Toch telde het hanengekraai op een andere manier wel mee. Het hoorde bij het krieken van de dag. Als de haan kraaide was de nacht voorbij, de dag brak aan. In diverse godsdiensten en in 't bijgeloof kreeg de haan daarom een bepaalde betekenis. Ook in het Christendom, want je ziet op de meeste kerktorens toch die weerhaan. Het zinnebeeld van waakzaamheid èn tijdbewaker; hij roept op tot gebed.  

Ik heb tijdenlang m'n brood verdiend bij de meteorologische diensten op vliegvelden. Uit mijn luchtmachttijd heb ik nog het wandbordje met het embleem van het Luchtmacht Meteorologisch Squadron: de weerhaan in een lauwerkrans met het motto "Waakzaam & Vooruitziend". Ik bedoel maar: ik heb de haan knap hoog zitten!

Oók vanwege de herinnering uit mijn kinderjaren, toen ik aan de rand van de provinciestad Almelo woonde. Ik speelde veel buitenaf: bouwde hutten in de wal, klooide in slootjes en beekjes - je kent dat wel. De buren hadden kippen. Véél buren hadden kippen en àlle kleine boeren aan de stadsrand hielden kippen. Ik ben dus opgegroeid met het geruststellende geluid van kraaiende hanen dichtbij en veraf, met wat blaffende boerderijhonden verderweg er bij.  Zo hoorde het en zo was de wereld in orde. Dat waren de geluiden uit de jaren veertig en vijftig, toen het platteland nog in de stadsrand begon (Er bestonden zelfs nog stadsboeren!). 

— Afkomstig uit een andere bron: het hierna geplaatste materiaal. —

DIS3
Organism: Homo sapiens
Identifier: Q9Y2L1
Protein name: Exosome complex exonuclease RRP44

Regulation collected from pathway and interaction resources:
Binding partners, no direction known: EXOSC10 [HINT, HPRD, IntAct, Lit-BM-17, SPIKE; PMID 20531386, 21255825, 23756462, 15231747]; EXOSC2 [HINT, HPRD, IntAct; PMID 20531386, 33961781, 11719186]; EXOSC3 [HINT, IntAct; PMID 20531386, 20531389, 21255825, 33961781]; EXOSC4 [HINT, HPRD; PMID 20531386, 29906447, 30047866, 11719186]; EXOSC7 [HINT, HPRD; PMID 20531386, 29906447, 30047866, 11719186]; EXOSC8 [HINT, HPRD, Lit-BM-17, SPIKE; PMID 20531386, 11719186, 15231747]; EXOSC9 [HINT, HPRD; PMID 20531386, 29906447, 30047866, 11719186, 12788944]

Intercellular roles and location: intracellular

Dat plattelandsaspect is de laatste jaren verder teruggedrongen. De verstedelijking is sterker geworden. Je hebt een leven in de grote stad ("In de stad gebeurt het!") met een uitstraling naar de omringende forensendorpen. Kijk maar bij ons in Eelde & Paterswolde: drie forse supermarkten in het dorp en allemaal tot tien uur 's avonds open… Naast die steedse wereld is er een ander leven, verderweg, buitenaf. De stadsmens wil buiten een ideaal platteland zien: bloemetjes in de wei, lieve veulentjes, snuffelende kalfjes en paardjes om op te rijden. Zijn 'romantische boer op klompen' heeft een grasspriet tussen de tanden en heeft alle tijd van de wereld om de stadsen te woord te staan.

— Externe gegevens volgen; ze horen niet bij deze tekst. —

Reaction: NADP+ + Decanoyl-CoA <-> H+ + NADPH + trans-Dec-2-enoyl-CoA (SABIO-RK)
Pathways: Fatty acid elongation; Fatty acid metabolism; Metabolic pathways
KEGG Reaction: R04753
MetaNetX Reaction: MNXR148962
Rhea Reaction: 44962

Bos taurus: trans-2-enoyl-CoA reductase (NADPH) (EC 1.3.1.38), MECR (Q7YS70). Source: Characterization of 2-enoyl thioester reductase from mammals. An ortholog of YBR026p/MRF1`p of the yeast mitochondrial fatty acid synthesis type II (PMID 12654921).
  H+ + NADPH + trans-Dec-2-enoyl-CoA => Decanoyl-CoA + NADP+; rate law Michaelis-Menten; recombinant; pH 7.5, 22 °C; concentration(NADPH) 0.000125 M, kcat 0.52 ± 0.02 s^-1, concentration(trans-Dec-2-enoyl-CoA) 1.25e-06 to 0.0002 M, Km(trans-Dec-2-enoyl-CoA) 4.5e-06 ± 6e-07 M, kcat/Km(trans-Dec-2-enoyl-CoA) 1.15e+05 M^-1 s^-1
Cavia porcellus: trans-2-enoyl-CoA reductase (NADPH) (EC 1.3.1.38), PECR (Q9JIF5). Source: Molecular cloning and expression of mammalian peroxisomal trans-2-enoyl-coenzyme A reductase cDNAs (PMID 10811639).
  NADPH + trans-Dec-2-enoyl-CoA + H+ => NADP+ + Decanoyl-CoA; tissue liver; pH 7.4, 37 °C; concentration(NADPH) 0.0001 M, Km(trans-Dec-2-enoyl-CoA) 1.1e-05 M, concentration(trans-Dec-2-enoyl-CoA) 3e-05 to 4e-05 M
  trans-Dec-2-enoyl-CoA + NADPH + H+ => Decanoyl-CoA + NADP+; tissue liver; recombinant; pH 7.4, 37 °C; Km(trans-Dec-2-enoyl-CoA) 1.8e-05 M, concentration(trans-Dec-2-enoyl-CoA) 3e-05 to 4e-05 M, concentration(NADPH) 0.0001 M
  NADPH + H+ + trans-Dec-2-enoyl-CoA => NADP+ + Decanoyl-CoA; tissue liver; pH 7.4, 37 °C; concentration(trans-Dec-2-enoyl-CoA) 3e-05 M, Km(NADPH) 3.8e-05 M, concentration(NADPH) 0 to 0.0001 M
  trans-Dec-2-enoyl-CoA + H+ + NADPH => NADP+ + Decanoyl-CoA; tissue liver; recombinant; pH 7.4, 37 °C; concentration(trans-Dec-2-enoyl-CoA) 3e-05 M, Km(NADPH) 5.3e-05 M, concentration(NADPH) 0 to 0.0001 M
Homo sapiens: enoyl-[acyl-carrier-protein] reductase (NADPH) (EC 1.3.1.104), MECR (Q9BV79). Source: Structural enzymological studies of 2-enoyl thioester reductase of the human mitochondrial FAS II pathway: new insights into its substrate recognition properties (PMID 18479707).
  trans-Dec-2-enoyl-CoA + NADPH + H+ => Decanoyl-CoA + NADP+; rate law Michaelis-Menten; recombinant; pH 7.5, 22 °C; concentration(trans-Dec-2-enoyl-CoA) 1.25e-06 to 0.0002 M, concentration(NADPH) 0.000125 M, kcat/Km(trans-Dec-2-enoyl-CoA) 1.6e+05 M^-1 s^-1, kcat 1.7 ± 0.04 s^-1, concentration(unknown compound) 0.00027 mg/ml, Km(trans-Dec-2-enoyl-CoA) 1.04e-05 ± 9e-07 M
Homo sapiens: trans-2-enoyl-CoA reductase (NADPH) (EC 1.3.1.38).
  H+ + NADPH + trans-Dec-2-enoyl-CoA => Decanoyl-CoA + NADP+; rate law Michaelis-Menten; recombinant; pH 7.5, 22 °C; kcat/Km(trans-Dec-2-enoyl-CoA) 1.31e+05 M^-1 s^-1, concentration(NADPH) 0.000125 M, kcat 0.93 ± 0.03 s^-1, Km(trans-Dec-2-enoyl-CoA) 7.1e-06 ± 9e-07 M, concentration(trans-Dec-2-enoyl-CoA) 1.25e-06 to 0.0002 M
Rattus norvegicus: trans-2-enoyl-CoA reductase (NADPH) (EC 1.3.1.38). Source: Biochemical properties of short- and long-chain rat liver microsomal trans-2-enoyl coenzyme A reductase (PMID 6416174).
  trans-Dec-2-enoyl-CoA + NADPH + H+ => NADP+ + Decanoyl-CoA; tissue liver; concentration(NADPH) 0.0005 M, concentration(trans-Dec-2-enoyl-CoA) 5e-05 M, Vmax 3.667e-07 mol s^-1 g^-1
  NADPH + H+ + trans-Dec-2-enoyl-CoA => NADP+ + Decanoyl-CoA; tissue liver; activated by Bovine serum albumin; concentration(NADPH) 0.0005 M, Vmax 7e-07 mol s^-1 g^-1, concentration(Bovine serum albumin) 5e-05 M, concentration(trans-Dec-2-enoyl-CoA) 5e-05 M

Maar tja, mest blijk je goed te kunnen ruiken -het stinkt verdomme, ja- en er ligt modder op de wegen. Die rottige honden blaffen wel vaak - en die verrekte hanen hoor je al vóór dag en dauw!

Wie krielen fokt en meerdere hanen aan het kraaien heeft, loopt nu risico's. Hanengekraai is van geruststellend omgevingsgeluid tot overlast geworden. In 1997 is een krielhanenhobbyist veroordeeld tot het betalen van het gederfde inkomen van zijn buurman, plus tienduizend gulden voor 'immateriële schade'. Die buurman had een eigen bedrijfje aan huis en was door slaapgebrek en ergernis overspannen geworden. Zijn kantoortje ging daardoor naar de knoppen. De rechter vond dat inderdaad toe te rekenen aan het overdadige hanengekraai. Na tweeduizend jaar hoenders houden is er dus iets hélemaal omgedraaid 'in de beleving'. Weg religieuze betekenis: hanengekraai is overlast geworden voor 'zenuwlijders'.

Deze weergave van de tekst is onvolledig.